┌─ RECORDED DATA

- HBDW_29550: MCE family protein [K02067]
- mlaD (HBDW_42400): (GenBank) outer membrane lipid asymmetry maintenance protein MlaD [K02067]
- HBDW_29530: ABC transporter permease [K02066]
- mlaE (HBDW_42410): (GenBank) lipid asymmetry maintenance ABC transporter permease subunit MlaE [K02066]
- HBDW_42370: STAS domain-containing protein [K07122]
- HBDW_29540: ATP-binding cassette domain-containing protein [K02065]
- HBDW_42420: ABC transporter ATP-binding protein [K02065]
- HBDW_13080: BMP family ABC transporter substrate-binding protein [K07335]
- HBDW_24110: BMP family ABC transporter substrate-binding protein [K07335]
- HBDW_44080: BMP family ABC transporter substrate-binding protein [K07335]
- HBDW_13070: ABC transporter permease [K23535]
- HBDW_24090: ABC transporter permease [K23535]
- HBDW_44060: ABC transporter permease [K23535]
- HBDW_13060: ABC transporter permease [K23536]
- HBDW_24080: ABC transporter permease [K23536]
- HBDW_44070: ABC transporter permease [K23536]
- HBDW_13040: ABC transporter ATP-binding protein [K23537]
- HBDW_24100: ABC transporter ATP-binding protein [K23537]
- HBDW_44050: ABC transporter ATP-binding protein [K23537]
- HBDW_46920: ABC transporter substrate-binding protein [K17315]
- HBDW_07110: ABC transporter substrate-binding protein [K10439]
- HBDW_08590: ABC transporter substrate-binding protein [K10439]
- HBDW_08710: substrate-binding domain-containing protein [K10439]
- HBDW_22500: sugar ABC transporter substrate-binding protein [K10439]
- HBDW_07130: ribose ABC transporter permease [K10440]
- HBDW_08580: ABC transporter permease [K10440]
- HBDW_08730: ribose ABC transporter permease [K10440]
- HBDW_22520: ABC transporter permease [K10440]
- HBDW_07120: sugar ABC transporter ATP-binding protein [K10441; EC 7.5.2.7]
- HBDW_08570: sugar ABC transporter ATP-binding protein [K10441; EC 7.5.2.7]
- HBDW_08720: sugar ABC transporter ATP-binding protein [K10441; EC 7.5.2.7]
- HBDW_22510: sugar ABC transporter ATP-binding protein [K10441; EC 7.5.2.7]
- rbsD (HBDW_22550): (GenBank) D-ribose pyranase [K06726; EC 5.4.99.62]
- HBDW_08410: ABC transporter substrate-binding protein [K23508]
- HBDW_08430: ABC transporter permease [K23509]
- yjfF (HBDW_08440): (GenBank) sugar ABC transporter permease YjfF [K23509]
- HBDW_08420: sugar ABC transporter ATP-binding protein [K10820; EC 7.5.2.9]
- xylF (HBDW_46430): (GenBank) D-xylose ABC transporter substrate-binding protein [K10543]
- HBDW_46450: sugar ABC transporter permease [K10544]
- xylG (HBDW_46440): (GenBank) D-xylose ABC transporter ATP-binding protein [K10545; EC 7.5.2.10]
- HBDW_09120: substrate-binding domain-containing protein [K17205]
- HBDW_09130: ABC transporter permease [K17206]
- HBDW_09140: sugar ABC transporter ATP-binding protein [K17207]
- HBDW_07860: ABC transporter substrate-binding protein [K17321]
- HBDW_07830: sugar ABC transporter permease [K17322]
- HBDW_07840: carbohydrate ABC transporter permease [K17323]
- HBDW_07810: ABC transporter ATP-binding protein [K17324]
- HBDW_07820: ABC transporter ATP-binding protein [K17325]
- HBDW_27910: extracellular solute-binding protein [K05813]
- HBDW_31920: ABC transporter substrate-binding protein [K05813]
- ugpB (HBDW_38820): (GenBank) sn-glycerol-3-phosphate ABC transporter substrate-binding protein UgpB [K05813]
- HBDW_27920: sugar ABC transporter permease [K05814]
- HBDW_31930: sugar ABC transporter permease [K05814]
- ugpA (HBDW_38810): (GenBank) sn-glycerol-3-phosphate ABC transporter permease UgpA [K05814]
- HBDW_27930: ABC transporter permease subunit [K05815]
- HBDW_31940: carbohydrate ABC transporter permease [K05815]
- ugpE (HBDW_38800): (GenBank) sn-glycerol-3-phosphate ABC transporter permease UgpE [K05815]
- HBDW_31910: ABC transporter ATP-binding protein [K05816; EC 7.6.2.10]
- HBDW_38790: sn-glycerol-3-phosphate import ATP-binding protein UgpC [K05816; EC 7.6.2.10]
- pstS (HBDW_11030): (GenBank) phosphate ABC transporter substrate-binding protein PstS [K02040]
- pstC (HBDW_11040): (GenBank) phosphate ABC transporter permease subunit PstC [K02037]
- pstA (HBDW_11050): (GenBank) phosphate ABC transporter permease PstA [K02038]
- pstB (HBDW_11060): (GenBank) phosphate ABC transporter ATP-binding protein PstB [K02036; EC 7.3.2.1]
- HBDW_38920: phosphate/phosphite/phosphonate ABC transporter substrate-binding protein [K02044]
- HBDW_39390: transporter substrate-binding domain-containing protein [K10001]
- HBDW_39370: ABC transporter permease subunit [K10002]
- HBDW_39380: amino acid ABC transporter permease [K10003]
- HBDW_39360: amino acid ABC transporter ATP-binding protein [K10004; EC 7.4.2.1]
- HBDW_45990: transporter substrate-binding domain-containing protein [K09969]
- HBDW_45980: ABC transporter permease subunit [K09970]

└─

» WHAT IS BEING ASKED
The first line of the entries above marks where to begin; repeat each line exactly through the one that contains "- HBDW_08420: sugar", and include that line.

» THE COMPLETED TASK
- HBDW_29550: MCE family protein [K02067]
- mlaD (HBDW_42400): (GenBank) outer membrane lipid asymmetry maintenance protein MlaD [K02067]
- HBDW_29530: ABC transporter permease [K02066]
- mlaE (HBDW_42410): (GenBank) lipid asymmetry maintenance ABC transporter permease subunit MlaE [K02066]
- HBDW_42370: STAS domain-containing protein [K07122]
- HBDW_29540: ATP-binding cassette domain-containing protein [K02065]
- HBDW_42420: ABC transporter ATP-binding protein [K02065]
- HBDW_13080: BMP family ABC transporter substrate-binding protein [K07335]
- HBDW_24110: BMP family ABC transporter substrate-binding protein [K07335]
- HBDW_44080: BMP family ABC transporter substrate-binding protein [K07335]
- HBDW_13070: ABC transporter permease [K23535]
- HBDW_24090: ABC transporter permease [K23535]
- HBDW_44060: ABC transporter permease [K23535]
- HBDW_13060: ABC transporter permease [K23536]
- HBDW_24080: ABC transporter permease [K23536]
- HBDW_44070: ABC transporter permease [K23536]
- HBDW_13040: ABC transporter ATP-binding protein [K23537]
- HBDW_24100: ABC transporter ATP-binding protein [K23537]
- HBDW_44050: ABC transporter ATP-binding protein [K23537]
- HBDW_46920: ABC transporter substrate-binding protein [K17315]
- HBDW_07110: ABC transporter substrate-binding protein [K10439]
- HBDW_08590: ABC transporter substrate-binding protein [K10439]
- HBDW_08710: substrate-binding domain-containing protein [K10439]
- HBDW_22500: sugar ABC transporter substrate-binding protein [K10439]
- HBDW_07130: ribose ABC transporter permease [K10440]
- HBDW_08580: ABC transporter permease [K10440]
- HBDW_08730: ribose ABC transporter permease [K10440]
- HBDW_22520: ABC transporter permease [K10440]
- HBDW_07120: sugar ABC transporter ATP-binding protein [K10441; EC 7.5.2.7]
- HBDW_08570: sugar ABC transporter ATP-binding protein [K10441; EC 7.5.2.7]
- HBDW_08720: sugar ABC transporter ATP-binding protein [K10441; EC 7.5.2.7]
- HBDW_22510: sugar ABC transporter ATP-binding protein [K10441; EC 7.5.2.7]
- rbsD (HBDW_22550): (GenBank) D-ribose pyranase [K06726; EC 5.4.99.62]
- HBDW_08410: ABC transporter substrate-binding protein [K23508]
- HBDW_08430: ABC transporter permease [K23509]
- yjfF (HBDW_08440): (GenBank) sugar ABC transporter permease YjfF [K23509]
- HBDW_08420: sugar ABC transporter ATP-binding protein [K10820; EC 7.5.2.9]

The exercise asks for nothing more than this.